Reklama

Wiara

Gdzie jest dusza?

Duszy, podobnie jak Boga, nie można umiejscowić geograficznie, nie można wytłumaczyć jej istoty samej z siebie. Jedno tylko jest pewne: dusza jest bezcenna.

Niedziela Ogólnopolska 47/2020, str. 16

[ TEMATY ]

wiara

Karol Porwich/Niedziela

Bądź na bieżąco!

Zapisz się do newslettera

W życiu są dwie rzeczywistości: widzialna i niewidzialna. Człowiek to nie tylko 50 czy 80 kg ciała i kości. Nasz ciężar może wzrastać lub maleć, przybywa nam ciągle lat, jesteśmy dzień po dniu coraz starsi. Zyskujemy na wzroście (choć na starość człowiek się kurczy). Dziewczynka staje się kobietą, chłopiec – mężczyzną, potem wchodzi w wiek dojrzały i wreszcie się starzeje. Jaś staje się Janem, Małgosia – Małgorzatą. Wokół wszystko się zmienia. Zmienia się wszystko również w nas. Zmieniają się doświadczenia życiowe, poznanie, pojęcia, a nawet przekonania i poglądy.
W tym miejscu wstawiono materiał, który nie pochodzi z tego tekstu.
One subsystem of Rectum.out.p_ctg.gfa.seq.fa.len.circular.fa.122 (ParkinsonLab/ChickenGIT_modeling), a genome-scale metabolic model of an organism or community that the file does not name: 5 reactions and 2 genes.

1. Benzaldehyde:NAD+ oxidoreductase, EC 1.2.1.28
   H2O + NAD + Benzaldehyde ⇌ 2 H+ + NADH + Benzoate  (cytosol)
   Genes: Rectum_out_p_ctg_gfa_seq_fa_len_circular_1019303_1017876

2. Gentisate aldehyde:NAD+ oxidoreductase, EC 1.2.1.29
   H2O + NAD + Gentisate aldehyde ⇌ 2 H+ + NADH + Gentisate  (cytosol)
   Genes: Rectum_out_p_ctg_gfa_seq_fa_len_circular_1019303_1017888

3. 4-Hydroxyphenylacetaldehyde:NAD+ oxidoreductase, EC 1.2.1.53
   H2O + NAD + 4-Hydroxyphenylacetaldehyde ⇌ 2 H+ + NADH + 4-Hydroxyphenylacetate  (cytosol)
   Genes: Rectum_out_p_ctg_gfa_seq_fa_len_circular_1019303_1017876

4. 3,4-Dihydroxyphenylacetaldehyde:NAD+ oxidoreductase, EC 1.2.1.3, 1.1.1.70
   H2O + NAD + Protocatechuatealdehyde ⇌ 2 H+ + NADH + Homoprotocatechuate  (cytosol)
   Genes: Rectum_out_p_ctg_gfa_seq_fa_len_circular_1019303_1017888

5. p-cumic aldehyde:NAD+ oxidoreductase, EC 1.2.1.29
   H2O + NAD + Cuminaldehyde ⇌ 2 H+ + NADH + p-Cumate  (cytosol)
   Genes: Rectum_out_p_ctg_gfa_seq_fa_len_circular_1019303_1017888

Subsystem: (-)-dehydrodiconiferyl alcohol degradation
101. Ornithine transport via ABC system (periplasm), EC 3.6.3.21
   ATP [cytosol] + H2O [cytosol] + Ornithine [periplasm] -> ADP [cytosol] + H+ [cytosol] + Ornithine [cytosol] + Phosphate [cytosol]
   Genes: (k141_106_flag_0_multi_180_9733_len_80949_77 and k141_106_flag_0_multi_180_9733_len_80949_78) or (k141_106_flag_0_multi_180_9733_len_80949_77 and k141_179_flag_1_multi_180_9957_len_502919_1) or (k141_106_flag_0_multi_180_9733_len_80949_77 and k141_106_flag_0_multi_180_9733_len_80949_78 and k141_179_flag_1_multi_180_9957_len_502919_1)

102. Oxalate:Formate antiporter (periplasm)
   Formate [cytosol] + Oxalate [periplasm] <-> Formate [periplasm] + Oxalate [cytosol]
   Genes: k141_180_flag_0_multi_176_9869_len_322756_244

103. Phosphatidate transport via ABC system (n-C12:0, periplasm)
   ATP [cytosol] + H2O [cytosol] + 1,2-didodecanoyl-sn-glycerol 3-phosphate [cytosol] -> ADP [cytosol] + H+ [cytosol] + 1,2-didodecanoyl-sn-glycerol 3-phosphate [periplasm] + Phosphate [cytosol]
   Genes: k141_179_flag_1_multi_180_9957_len_502919_461

104. Phosphatidate transport via ABC system (n-C14:0, periplasm)
   ATP [cytosol] + H2O [cytosol] + 1,2-ditetradecanoyl-sn-glycerol 3-phosphate [cytosol] -> ADP [cytosol] + H+ [cytosol] + 1,2-ditetradecanoyl-sn-glycerol 3-phosphate [periplasm] + Phosphate [cytosol]
   Genes: k141_179_flag_1_multi_180_9957_len_502919_461

105. Phosphatidate transport via ABC system (n-C14:1, periplasm)
   ATP [cytosol] + H2O [cytosol] + 1,2-ditetradec-7-enoyl-sn-glycerol 3-phosphate [cytosol] -> ADP [cytosol] + H+ [cytosol] + 1,2-ditetradec-7-enoyl-sn-glycerol 3-phosphate [periplasm] + Phosphate [cytosol]
   Genes: k141_179_flag_1_multi_180_9957_len_502919_461

106. Phosphatidate transport via ABC system (n-C16:0, periplasm)
   ATP [cytosol] + H2O [cytosol] + 1,2-dihexadecanoyl-sn-glycerol 3-phosphate [cytosol] -> ADP [cytosol] + H+ [cytosol] + 1,2-dihexadecanoyl-sn-glycerol 3-phosphate [periplasm] + Phosphate [cytosol]
   Genes: k141_179_flag_1_multi_180_9957_len_502919_461

107. Phosphatidate transport via ABC system (n-C16:1, periplasm)
   ATP [cytosol] + H2O [cytosol] + 1,2-dihexadec-9-enoyl-sn-glycerol 3-phosphate [cytosol] -> ADP [cytosol] + H+ [cytosol] + 1,2-dihexadec-9-enoyl-sn-glycerol 3-phosphate [periplasm] + Phosphate [cytosol]
   Genes: k141_179_flag_1_multi_180_9957_len_502919_461

108. Phosphatidate transport via ABC system (n-C18:0, periplasm)
   ATP [cytosol] + H2O [cytosol] + 1,2-dioctadecanoyl-sn-glycerol 3-phosphate [cytosol] -> ADP [cytosol] + H+ [cytosol] + 1,2-dioctadecanoyl-sn-glycerol 3-phosphate [periplasm] + Phosphate [cytosol]
   Genes: k141_179_flag_1_multi_180_9957_len_502919_461

109. Phosphatidate transport via ABC system (n-C18:1, periplasm)
   ATP [cytosol] + H2O [cytosol] + 1,2-dioctadec-11-enoyl-sn-glycerol 3-phosphate [cytosol] -> ADP [cytosol] + H+ [cytosol] + 1,2-dioctadec-11-enoyl-sn-glycerol 3-phosphate [periplasm] + Phosphate [cytosol]
   Genes: k141_179_flag_1_multi_180_9957_len_502919_461

110. Phosphatidylethanolamine transport via ABC system (n-C12:0, periplasm)
   ATP [cytosol] + H2O [cytosol] + Phosphatidylethanolamine (didodecanoyl, n-C12:0) [cytosol] -> ADP [cytosol] + H+ [cytosol] + Phosphatidylethanolamine (didodecanoyl, n-C12:0) [periplasm] + Phosphate [cytosol]
   Genes: k141_179_flag_1_multi_180_9957_len_502919_461

111. Phosphatidylethanolamine transport via ABC system (n-C14:0, periplasm)
   ATP [cytosol] + H2O [cytosol] + Phosphatidylethanolamine (ditetradecanoyl, n-C14:0) [cytosol] -> ADP [cytosol] + H+ [cytosol] + Phosphatidylethanolamine (ditetradecanoyl, n-C14:0) [periplasm] + Phosphate [cytosol]
   Genes: k141_179_flag_1_multi_180_9957_len_502919_461

112. Phosphatidylethanolamine transport via ABC system (n-C14:1, periplasm)
   ATP [cytosol] + H2O [cytosol] + Phosphatidylethanolamine (ditetradec-7-enoyl, n-C14:1) [cytosol] -> ADP [cytosol] + H+ [cytosol] + Phosphatidylethanolamine (ditetradec-7-enoyl, n-C14:1) [periplasm] + Phosphate [cytosol]
   Genes: k141_179_flag_1_multi_180_9957_len_502919_461

113. Phosphatidylethanolamine transport via ABC system (n-C16:0, periplasm)
   ATP [cytosol] + H2O [cytosol] + Phosphatidylethanolamine (dihexadecanoyl, n-C16:0) [cytosol] -> ADP [cytosol] + H+ [cytosol] + Phosphatidylethanolamine (dihexadecanoyl, n-C16:0) [periplasm] + Phosphate [cytosol]
   Genes: k141_179_flag_1_multi_180_9957_len_502919_461

114. Phosphatidylethanolamine transport via ABC system (n-C16:1, periplasm)
   ATP [cytosol] + H2O [cytosol] + Phosphatidylethanolamine (dihexadec-9enoyl, n-C16:1) [cytosol] -> ADP [cytosol] + H+ [cytosol] + Phosphatidylethanolamine (dihexadec-9enoyl, n-C16:1) [periplasm] + Phosphate [cytosol]
   Genes: k141_179_flag_1_multi_180_9957_len_502919_461

115. Phosphatidylethanolamine transport via ABC system (n-C18:0, periplasm)
   ATP [cytosol] + H2O [cytosol] + Phosphatidylethanolamine (dioctadecanoyl, n-C18:0) [cytosol] -> ADP [cytosol] + H+ [cytosol] + Phosphatidylethanolamine (dioctadecanoyl, n-C18:0) [periplasm] + Phosphate [cytosol]
   Genes: k141_179_flag_1_multi_180_9957_len_502919_461
One subsystem of Gut microbiome atlas model msp_0084, a genome-scale metabolic model of Prevotella sp. RUG457 & sp. RUG782 & sp. CAG:386 (metagenomic species pangenome msp_0084): 3 reactions.
The model file names no subsystems; reactions are grouped by the subsystem or pathway that their identifiers have in BiGG, VMH, KEGG or MetaCyc.

1. ATP:sulfate adenylyltransferase, EC 2.7.7.4
   ATP + Selenate <-> PPi + Adenylylselenate  (cytosol)

2. Selenocystathionine L-homocysteine-lyase (deaminating), EC 4.4.1.8
   H2O + Selenocystathionine -> NH3 + Pyruvate + Selenohomocysteine  (cytosol)

3. Hydrogen selenide:NADP+ oxidoreductase, EC 1.8.1.-
   3 NADPH + 3 H+ + Selenite -> 3 H2O + 3 NADP + Selenide  (cytosol)

Subsystem: Selenocompound metabolism
One subsystem of output_orthofinder_from_HS (PaulineGHG/aucomana), a genome-scale metabolic model of an organism or community that the file does not name: 5 reactions and 29 genes.

reaction | equation | compartment | EC | gene rule | PMID
PTS system, glucitol/sorbitol-specific, IIB component | an [HPr protein]-Nπ-phospho-L-histidine [cytosol] + L-ascorbate [extracellular] -> L-ascorbate 6-phosphate [cytosol] + an [HPr]-L-histidine [cytosol] | several | - | (c1373) or (c2137) or (c1959) or (c2962) or (c0755) or (c2618) or (c2702) or (c2013) or (c5283) or (c2950) or (c3895) or (c3888) or (c2223) or (c1958) or (c2952) or (c5339) or (c2619) or (c3257) or (c4487) or (c4644) or (c5284) or (c4416) | -
putative L-ascorbate-6-phosphate lactonase ulaG | L-ascorbate 6-phosphate + H2O -> 3-dehydro-L-gulonate 6-phosphate | cytosol | - | c5280 | -
3-keto-L-gulonate-6-phosphate decarboxylase SgbH | H+ + 3-dehydro-L-gulonate 6-phosphate -> L-xylulose 5-phosphate + CO2 | cytosol | - | c4404 | -
L-ribulose-5-phosphate 3-epimerase | L-xylulose 5-phosphate -> L-ribulose 5-phosphate | cytosol | - | (c5287) or (c4405) | -
L-ribulose-5-phosphate 4-epimerase | L-ribulose 5-phosphate <-> D-xylulose 5-phosphate | cytosol | - | (c5288) or (c4406) or (c0073) | -

Subsystem: L-ascorbate degradation I (bacterial, anaerobic)
Genes: 1624_._27_._peg_._54, 1624_._27_._peg_._1552, 1624_._27_._peg_._161, 1624_._27_._peg_._1554, 1624_._27_._peg_._160, 1624_._27_._peg_._150, 1624_._27_._peg_._409, 1624_._27_._peg_._749, 1624_._27_._peg_._1519, 1624_._27_._peg_._1517, 1624_._27_._peg_._1518, 1624_._27_._peg_._1515, 1624_._27_._peg_._421, 1624_._27_._peg_._977, 1624_._27_._peg_._1768, 1624_._27_._peg_._891, 1624_._27_._peg_._179, 1624_._27_._peg_._1939, 1624_._27_._peg_._1510, 1624_._27_._peg_._442, 1624_._27_._peg_._791, 1624_._27_._peg_._868, 1624_._27_._peg_._869, 1624_._27_._peg_._698, 1624_._27_._peg_._464, 1624_._27_._peg_._465, 1624_._27_._peg_._466, 1624_._27_._peg_._467, 1624_._27_._peg_._468, 1624_._27_._peg_._55, 1624_._27_._peg_._838, 1624_._27_._peg_._64, 1624_._27_._peg_._1871, 1624_._27_._peg_._298, 1624_._27_._peg_._1872, 1624_._27_._peg_._1873, 1624_._27_._peg_._1784, 1624_._27_._peg_._931, 1624_._27_._peg_._1440, 1624_._27_._peg_._427, 1624_._27_._peg_._429, 1624_._27_._peg_._374, 1624_._27_._peg_._235, 1624_._27_._peg_._98, 1624_._27_._peg_._1501, 1624_._27_._peg_._233, 1624_._27_._peg_._96, 1624_._27_._peg_._234, 1624_._27_._peg_._97, 1624_._27_._peg_._325, 1624_._27_._peg_._801, 1624_._27_._peg_._877, 1624_._27_._peg_._127, 1624_._27_._peg_._1697, 1624_._27_._peg_._992, 1624_._27_._peg_._422, 1624_._27_._peg_._1173, 1624_._27_._peg_._1729, 1624_._27_._peg_._72, 1624_._27_._peg_._1022, 1624_._27_._peg_._1647, 1624_._27_._peg_._1686
# Cardiolipin Biosynthesis CL(a-13:0/a-17:0/a-21:0/a-13:0)[rac] (SMP0366234)

Organism: Homo sapiens
Category: Metabolite Pathway / Metabolic

## Reactions among these elements
1. Dihydroxyacetone phosphate + NADH => Glycerol 3-phosphate + NAD; catalysed by Glycerol-3-phosphate dehydrogenase [NAD(+)], cytoplasmic (GPD1)
2. Anteisotridecanoyl-CoA + Glycerol 3-phosphate => Coenzyme A + LysoPA(a-13:0/0:0); catalysed by Glycerol-3-phosphate acyltransferase (GPAM)
3. LysoPA(a-13:0/0:0) + Anteisoheptadecanoyl-CoA => PA(a-13:0/a-17:0) + Coenzyme A; catalysed by 1-Acyl-sn-glycerol-3-phosphate acyltransferase epsilon (AGPAT5)
4. Cytidine triphosphate + PA(a-13:0/a-17:0) => Pyrophosphate + CDP-DG(a-13:0/a-17:0); catalysed by Phosphatidate cytidylyltransferase 2 (CDS2)
5. CDP-DG(a-13:0/a-17:0) + Glycerol 3-phosphate => PGP(a-13:0/a-17:0) + Cytidine monophosphate; catalysed by CDP-diacylglycerol--glycerol-3-phosphate 3-phosphatidyltransferase, mitochondrial (PGS1)

## Proteins
Glycerol-3-phosphate dehydrogenase [NAD(+)], cytoplasmic (GPD1, P21695); 1-Acyl-sn-glycerol-3-phosphate acyltransferase epsilon (AGPAT5, Q9NUQ2); Phosphatidate cytidylyltransferase 2 (CDS2, O95674); CDP-diacylglycerol--glycerol-3-phosphate 3-phosphatidyltransferase, mitochondrial (PGS1, Q32NB8); Phosphatidylglycerophosphatase and protein-tyrosine phosphatase 1 (PTPMT1, Q8WUK0); Cardiolipin synthase (CRLS1, Q9UJA2); Glycerol-3-phosphate acyltransferase

## Genes in the diagram
GPAM

## Metabolites
Anteisoheptadecanoyl-CoA; Anteisotridecanoyl-CoA; CDP-DG(a-13:0/a-17:0); CDP-DG(a-21:0/a-13:0); Coenzyme A; Cytidine monophosphate; Cytidine triphosphate; Dihydroxyacetone phosphate; Glycerol 3-phosphate; Hydrogen Ion; LysoPA(a-13:0/0:0); NAD; NADH; PA(a-13:0/a-17:0); PG(16:0/16:0); PGP(a-13:0/a-17:0); Phosphate; Pyrophosphate; Water

## Summary
Cardiolipin (CL) is an important component of the inner mitochondrial membrane where it constitutes about 20% of the total lipid composition. It is essential for the optimal function of numerous enzymes that are involved in mitochondrial energy metabolism (Wikipedia). Cardiolipin biosynthesis occurs mainly in the mitochondria, but there also exists an alternative synthesis route for CDP-diacylglycerol that takes place in the endoplasmic reticulum. This second route may supplement this pathway. All membrane-localized enzymes are coloured dark green in the image. First, dihydroxyacetone phosphate (or glycerone phosphate) from glycolysis is used by the cytosolic enzyme glycerol-3-phosphate dehydrogenase [NAD(+)] to synthesize sn-glycerol 3-phosphate. Second, the mitochondrial outer membrane enzyme glycerol-3-phosphate acyltransferase esterifies an acyl-group to the sn-1 position of sn-glycerol 3-phosphate to form 1-acyl-sn-glycerol 3-phosphate (lysophosphatidic acid or LPA). Third, the enzyme 1-acyl-sn-glycerol-3-phosphate acyltransferase converts LPA into phosphatidic acid (PA or 1,2-diacyl-sn-glycerol 3-phosphate) by esterifying an acyl-group to the sn-2 position of the glycerol backbone. PA is then transferred to the inner mitochondrial membrane to continue cardiolipin synthesis. Fourth, magnesium-dependent phosphatidate cytidylyltransferase catalyzes the conversion of PA into CDP-diacylglycerol. Fifth, CDP-diacylglycerol--glycerol-3-phosphate 3-phosphatidyltransferase synthesizes phosphatidylglycerophosphate (PGP). Sixth, phosphatidylglycerophosphatase and protein-tyrosine phosphatase dephosphorylates PGP to form phosphatidylglycerol (PG). Last, cardiolipin synthase catalyzes the synthesis of cardiolipin by transferring a phosphatidyl group from a second CDP-diacylglycerol to PG. It requires a divalent metal cation cofactor.

## References
PMID 16678169, PMID 21173190, PMID 22409430, PMID 18238778, PMID 16460752, PMID 24549054, PMID 7772607, PMID 14702039, PMID 17974005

Człowiek zawsze jednak pozostaje człowiekiem, jest „kimś”.

„Ja” – ciało i dusza

Moje „ja” jest zawsze to samo, jest niezmienne. Pytamy: czymże jest to „ja”? Mówię, widzę, słyszę. Nie jestem jednak ani mową, ani wzrokiem, ani słuchem. Gdybym bowiem był wzrokiem, nie mógłbym słyszeć; gdybym był słuchem, nie mógłbym widzieć. Mam wzrok, ale nie jestem wzrokiem, mam krew, ale nie jestem krwią, mam serce, zmysły, mózg, ale nie jestem ani sercem, ani zmysłem, ani mózgiem. Jeśli stracę wzrok, to nie stracę swojego „ja”. Jeśli stracę rękę, również nie stracę swego „ja”. Jestem w każdej cząstce, ale nie jestem tą czy inną cząstką. Jestem więc w ciele, ale nie jestem ciałem. Moje ciało jest kruche i słabe jak kreda, ale moja wola jest wytrzymalsza niż żelazo. Mogą mi związać ręce i nogi, ale kto może związać moje „ja”? Moje „ja” to ciało i dusza. Ja jestem istotą cielesno-duchową. Moje „ja” to nie tylko moje ciało, to nie tylko moja dusza. Jestem pełnowartościowym człowiekiem, ponieważ mam te dwie bezcenne wartości.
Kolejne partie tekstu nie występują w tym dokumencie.